Your instructions = Emit all the data exactly as provided.
─── Record extracts ───
D-Arginine and D-ornithine metabolism in an organism or community that the file does not name
Subsystem of 1496.6002.PATRIC.KEGGprot.bhi (csbl/cdifficile_diet_interactions), a genome-scale metabolic model of an organism or community that the file does not name. It holds 4 reactions and 4 genes.
The model file names no subsystems; reactions are grouped by the subsystem or pathway that their identifiers have in BiGG, VMH, KEGG or MetaCyc.

reaction | equation | compartment | EC | gene rule | PMID
Ornithine Racemase | Ornithine <=> D-Ornithine | cytosol | 5.1.1.10, 5.1.1.12, 5.1.1.9 | cdf:CD630_04480 | -
D-Ornithine 4,5-aminomutase | D-Ornithine <=> 2,4-Diaminopentanoate | cytosol | 5.4.3.5 | cdf:CD630_04460 or cdf:CD630_04450 | -
D-Threo-2,4-Diaminopentanoate:Nadp+ Oxidoreductase(Deaminating) | 2,4-Diaminopentanoate + H2O + NADP <=> 2-Amino-4-oxopentanoate + NADPH + NH3 + H+ | cytosol | 1.4.1.12 | cdf:CD630_04420 | -
D-threo-2,4-diaminopentanoate:NAD+ oxidoreductase (deaminating) | H2O + NAD + 2,4-Diaminopentanoate <=> NADH + NH3 + H+ + 2-Amino-4-oxopentanoate | cytosol | 1.4.1.12 | cdf:CD630_04420 | -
───
Solution to this problem =
D-Arginine and D-ornithine metabolism in an organism or community that the file does not name
Subsystem of 1496.6002.PATRIC.KEGGprot.bhi (csbl/cdifficile_diet_interactions), a genome-scale metabolic model of an organism or community that the file does not name. It holds 4 reactions and 4 genes.
The model file names no subsystems; reactions are grouped by the subsystem or pathway that their identifiers have in BiGG, VMH, KEGG or MetaCyc.

reaction | equation | compartment | EC | gene rule | PMID
Ornithine Racemase | Ornithine <=> D-Ornithine | cytosol | 5.1.1.10, 5.1.1.12, 5.1.1.9 | cdf:CD630_04480 | -
D-Ornithine 4,5-aminomutase | D-Ornithine <=> 2,4-Diaminopentanoate | cytosol | 5.4.3.5 | cdf:CD630_04460 or cdf:CD630_04450 | -
D-Threo-2,4-Diaminopentanoate:Nadp+ Oxidoreductase(Deaminating) | 2,4-Diaminopentanoate + H2O + NADP <=> 2-Amino-4-oxopentanoate + NADPH + NH3 + H+ | cytosol | 1.4.1.12 | cdf:CD630_04420 | -
D-threo-2,4-diaminopentanoate:NAD+ oxidoreductase (deaminating) | H2O + NAD + 2,4-Diaminopentanoate <=> NADH + NH3 + H+ + 2-Amino-4-oxopentanoate | cytosol | 1.4.1.12 | cdf:CD630_04420 | -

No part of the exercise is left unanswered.